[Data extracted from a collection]
------------------------------------------------------------

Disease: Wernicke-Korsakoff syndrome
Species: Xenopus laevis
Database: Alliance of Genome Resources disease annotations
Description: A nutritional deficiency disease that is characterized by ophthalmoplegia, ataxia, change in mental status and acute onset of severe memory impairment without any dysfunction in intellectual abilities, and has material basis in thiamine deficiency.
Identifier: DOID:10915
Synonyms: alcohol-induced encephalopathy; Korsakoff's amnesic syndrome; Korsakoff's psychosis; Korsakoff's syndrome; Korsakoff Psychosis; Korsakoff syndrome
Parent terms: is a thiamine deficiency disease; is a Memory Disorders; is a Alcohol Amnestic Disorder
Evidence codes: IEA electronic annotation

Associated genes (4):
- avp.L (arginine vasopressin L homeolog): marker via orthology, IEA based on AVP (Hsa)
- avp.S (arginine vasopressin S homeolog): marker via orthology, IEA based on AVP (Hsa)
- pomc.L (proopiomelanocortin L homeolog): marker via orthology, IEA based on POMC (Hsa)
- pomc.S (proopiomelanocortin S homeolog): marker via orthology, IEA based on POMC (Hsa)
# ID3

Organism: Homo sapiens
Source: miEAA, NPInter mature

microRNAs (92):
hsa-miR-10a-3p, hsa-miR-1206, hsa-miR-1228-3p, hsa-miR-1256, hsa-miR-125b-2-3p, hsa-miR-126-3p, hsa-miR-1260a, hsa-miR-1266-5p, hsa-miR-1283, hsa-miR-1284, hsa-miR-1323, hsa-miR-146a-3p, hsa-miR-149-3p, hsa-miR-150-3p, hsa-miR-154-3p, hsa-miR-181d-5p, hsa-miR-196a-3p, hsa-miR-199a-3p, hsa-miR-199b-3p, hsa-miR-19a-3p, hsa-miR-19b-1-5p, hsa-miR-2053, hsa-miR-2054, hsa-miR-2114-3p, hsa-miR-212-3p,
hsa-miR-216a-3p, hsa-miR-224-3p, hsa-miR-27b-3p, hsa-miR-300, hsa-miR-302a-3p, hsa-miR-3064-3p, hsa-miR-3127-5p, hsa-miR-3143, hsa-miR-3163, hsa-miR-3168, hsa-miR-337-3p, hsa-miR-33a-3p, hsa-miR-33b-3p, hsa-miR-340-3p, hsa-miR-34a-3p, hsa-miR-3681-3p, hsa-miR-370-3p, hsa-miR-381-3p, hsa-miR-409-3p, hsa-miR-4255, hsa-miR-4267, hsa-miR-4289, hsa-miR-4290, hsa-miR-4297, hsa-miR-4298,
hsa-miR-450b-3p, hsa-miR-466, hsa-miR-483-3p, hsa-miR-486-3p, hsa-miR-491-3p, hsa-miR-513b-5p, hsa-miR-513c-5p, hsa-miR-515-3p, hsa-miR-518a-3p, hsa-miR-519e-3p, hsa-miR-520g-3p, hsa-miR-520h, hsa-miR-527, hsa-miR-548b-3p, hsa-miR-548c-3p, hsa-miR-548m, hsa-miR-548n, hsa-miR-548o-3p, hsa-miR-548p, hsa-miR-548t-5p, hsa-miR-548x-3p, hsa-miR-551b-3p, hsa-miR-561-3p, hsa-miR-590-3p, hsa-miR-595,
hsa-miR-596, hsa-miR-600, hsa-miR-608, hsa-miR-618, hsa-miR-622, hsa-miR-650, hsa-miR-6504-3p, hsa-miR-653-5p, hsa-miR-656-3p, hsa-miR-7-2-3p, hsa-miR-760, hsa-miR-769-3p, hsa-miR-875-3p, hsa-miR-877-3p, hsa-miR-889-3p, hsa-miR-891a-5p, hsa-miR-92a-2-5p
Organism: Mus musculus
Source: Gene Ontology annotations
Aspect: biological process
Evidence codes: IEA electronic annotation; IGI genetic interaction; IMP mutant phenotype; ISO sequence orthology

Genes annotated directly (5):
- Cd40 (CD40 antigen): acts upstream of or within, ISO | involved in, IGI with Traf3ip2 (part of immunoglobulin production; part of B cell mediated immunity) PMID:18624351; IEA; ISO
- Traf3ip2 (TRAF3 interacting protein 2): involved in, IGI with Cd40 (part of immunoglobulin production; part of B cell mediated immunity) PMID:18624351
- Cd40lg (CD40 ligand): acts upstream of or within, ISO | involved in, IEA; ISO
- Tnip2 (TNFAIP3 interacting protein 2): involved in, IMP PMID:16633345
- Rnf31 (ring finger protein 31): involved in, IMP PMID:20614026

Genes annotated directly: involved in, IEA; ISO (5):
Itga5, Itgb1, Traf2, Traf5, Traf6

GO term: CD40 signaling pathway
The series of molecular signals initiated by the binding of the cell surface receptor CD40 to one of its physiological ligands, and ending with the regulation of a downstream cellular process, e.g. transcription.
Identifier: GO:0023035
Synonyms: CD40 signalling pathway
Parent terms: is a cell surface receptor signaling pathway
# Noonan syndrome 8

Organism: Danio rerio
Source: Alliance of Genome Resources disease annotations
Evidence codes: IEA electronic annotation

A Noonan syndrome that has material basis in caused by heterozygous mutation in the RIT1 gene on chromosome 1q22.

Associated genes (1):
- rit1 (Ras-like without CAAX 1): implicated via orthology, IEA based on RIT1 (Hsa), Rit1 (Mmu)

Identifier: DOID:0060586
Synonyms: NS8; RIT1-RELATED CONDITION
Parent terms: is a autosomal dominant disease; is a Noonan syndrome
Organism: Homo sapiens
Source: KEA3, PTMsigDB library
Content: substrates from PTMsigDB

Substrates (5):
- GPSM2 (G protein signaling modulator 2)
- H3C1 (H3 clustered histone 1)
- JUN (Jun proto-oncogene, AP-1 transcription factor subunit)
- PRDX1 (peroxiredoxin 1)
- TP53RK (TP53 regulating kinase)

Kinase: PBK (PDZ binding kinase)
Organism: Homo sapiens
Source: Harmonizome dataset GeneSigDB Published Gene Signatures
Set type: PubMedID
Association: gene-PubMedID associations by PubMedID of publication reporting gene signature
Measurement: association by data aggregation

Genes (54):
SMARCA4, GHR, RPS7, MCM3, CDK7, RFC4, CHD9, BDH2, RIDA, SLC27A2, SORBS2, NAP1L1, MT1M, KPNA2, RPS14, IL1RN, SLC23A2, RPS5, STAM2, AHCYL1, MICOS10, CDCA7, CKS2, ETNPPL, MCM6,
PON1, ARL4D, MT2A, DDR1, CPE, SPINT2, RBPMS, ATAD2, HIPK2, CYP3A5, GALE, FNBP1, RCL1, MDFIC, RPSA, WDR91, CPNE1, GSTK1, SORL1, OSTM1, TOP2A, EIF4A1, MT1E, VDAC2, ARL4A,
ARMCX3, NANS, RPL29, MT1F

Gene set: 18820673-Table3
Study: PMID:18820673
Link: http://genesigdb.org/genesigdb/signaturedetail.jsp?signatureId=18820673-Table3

------------------------------------------------------------

EXERCISE DIRECTIONS: Print exactly the lines between the line with "Set type: PubMedID" and the final line of the records above, both included.

PROBLEM SOLUTION:
Set type: PubMedID
Association: gene-PubMedID associations by PubMedID of publication reporting gene signature
Measurement: association by data aggregation

Genes (54):
SMARCA4, GHR, RPS7, MCM3, CDK7, RFC4, CHD9, BDH2, RIDA, SLC27A2, SORBS2, NAP1L1, MT1M, KPNA2, RPS14, IL1RN, SLC23A2, RPS5, STAM2, AHCYL1, MICOS10, CDCA7, CKS2, ETNPPL, MCM6,
PON1, ARL4D, MT2A, DDR1, CPE, SPINT2, RBPMS, ATAD2, HIPK2, CYP3A5, GALE, FNBP1, RCL1, MDFIC, RPSA, WDR91, CPNE1, GSTK1, SORL1, OSTM1, TOP2A, EIF4A1, MT1E, VDAC2, ARL4A,
ARMCX3, NANS, RPL29, MT1F

Gene set: 18820673-Table3
Study: PMID:18820673
Link: http://genesigdb.org/genesigdb/signaturedetail.jsp?signatureId=18820673-Table3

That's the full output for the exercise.